Source data →
◇ ◇ ◇ ◇ ◇

Cardiolipin Biosynthesis CL(a-13:0/i-16:0/i-17:0/20:0) (PW601203)

Organism: Bos taurus
Category: Metabolic
Propagated by homology from PW455961

Reactions among these elements:
1. Dihydroxyacetone phosphate + NADH => Glycerol 3-phosphate + NAD; catalyst: Glycerol-3-phosphate dehydrogenase [NAD(+)], cytoplasmic (GPD1)
2. Anteisotridecanoyl-CoA + Glycerol 3-phosphate => Coenzyme A + LysoPA(a-13:0/0:0); catalyst: Glycerol-3-phosphate acyltransferase
3. LysoPA(a-13:0/0:0) + Isohexadecanoyl-CoA => PA(a-13:0/i-16:0) + Coenzyme A; catalyst: 1-Acyl-sn-glycerol-3-phosphate acyltransferase epsilon
4. Cytidine triphosphate + PA(a-13:0/i-16:0) => Pyrophosphate + CDP-DG(a-13:0/i-16:0); catalyst: Phosphatidate cytidylyltransferase 2
5. CDP-DG(a-13:0/i-16:0) + Glycerol 3-phosphate => PGP(a-13:0/i-16:0) + Cytidine monophosphate; catalyst: CDP-diacylglycerol--glycerol-3-phosphate 3-phosphatidyltransferase, mitochondrial

Proteins:
Glycerol-3-phosphate dehydrogenase [NAD(+)], cytoplasmic (GPD1, Q5EA88); Glycerol-3-phosphate dehydrogenase [NAD(+)], cytoplasmic (GPD1, Q2HJE6); Phosphatidate cytidylyltransferase 2 (CDS2, A0JNC1); CDP-diacylglycerol--glycerol-3-phosphate 3-phosphatidyltransferase, mitochondrial (PGS1, Q2KJ28); Glycerol-3-phosphate acyltransferase; 1-Acyl-sn-glycerol-3-phosphate acyltransferase epsilon; Phosphatidylglycerophosphatase and protein-tyrosine phosphatase 1; Cardiolipin synthase

Genes in the diagram:
GPAM, AGPAT4, PTPMT1, CRLS1

Metabolites:
Anteisotridecanoyl-CoA; CDP-DG(a-13:0/i-16:0); Coenzyme A; Cytidine monophosphate; Cytidine triphosphate; Dihydroxyacetone phosphate; Glycerol 3-phosphate; Hydrogen Ion; Isohexadecanoyl-CoA; LysoPA(a-13:0/0:0); NAD; NADH; PA(a-13:0/i-16:0); PG(16:0/16:0); PGP(a-13:0/i-16:0); Phosphate; Pyrophosphate; Water

Summary:
Cardiolipin (CL) is an important component of the inner mitochondrial membrane where it constitutes about 20% of the total lipid composition. It is essential for the optimal function of numerous enzymes that are involved in mitochondrial energy metabolism (Wikipedia). Cardiolipin biosynthesis occurs mainly in the mitochondria, but there also exists an alternative synthesis route for CDP-diacylglycerol that takes place in the endoplasmic reticulum. This second route may supplement this pathway. All membrane-localized enzymes are coloured dark green in the image. First, dihydroxyacetone phosphate (or glycerone phosphate) from glycolysis is used by the cytosolic enzyme glycerol-3-phosphate dehydrogenase [NAD(+)] to synthesize sn-glycerol 3-phosphate. Second, the mitochondrial outer membrane enzyme glycerol-3-phosphate acyltransferase esterifies an acyl-group to the sn-1 position of sn-glycerol 3-phosphate to form 1-acyl-sn-glycerol 3-phosphate (lysophosphatidic acid or LPA). Third, the enzyme 1-acyl-sn-glycerol-3-phosphate acyltransferase converts LPA into phosphatidic acid (PA or 1,2-diacyl-sn-glycerol 3-phosphate) by esterifying an acyl-group to the sn-2 position of the glycerol backbone. PA is then transferred to the inner mitochondrial membrane to continue cardiolipin synthesis. Fourth, magnesium-dependent phosphatidate cytidylyltransferase catalyzes the conversion of PA into CDP-diacylglycerol. Fifth, CDP-diacylglycerol--glycerol-3-phosphate 3-phosphatidyltransferase synthesizes phosphatidylglycerophosphate (PGP). Sixth, phosphatidylglycerophosphatase and protein-tyrosine phosphatase dephosphorylates PGP to form phosphatidylglycerol (PG). Last, cardiolipin synthase catalyzes the synthesis of cardiolipin by transferring a phosphatidyl group from a second CDP-diacylglycerol to PG. It requires a divalent metal cation cofactor.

◇ ◇ ◇ ◇ ◇

Exercise directions → Take the stretch of lines above from the one containing "Organism: Bos taurus" through the one containing "1. Dihydroxyacetone phosphate" and repeat it exactly, adding no other line.

Result of the task →
Organism: Bos taurus
Category: Metabolic
Propagated by homology from PW455961

Reactions among these elements:
1. Dihydroxyacetone phosphate + NADH => Glycerol 3-phosphate + NAD; catalyst: Glycerol-3-phosphate dehydrogenase [NAD(+)], cytoplasmic (GPD1)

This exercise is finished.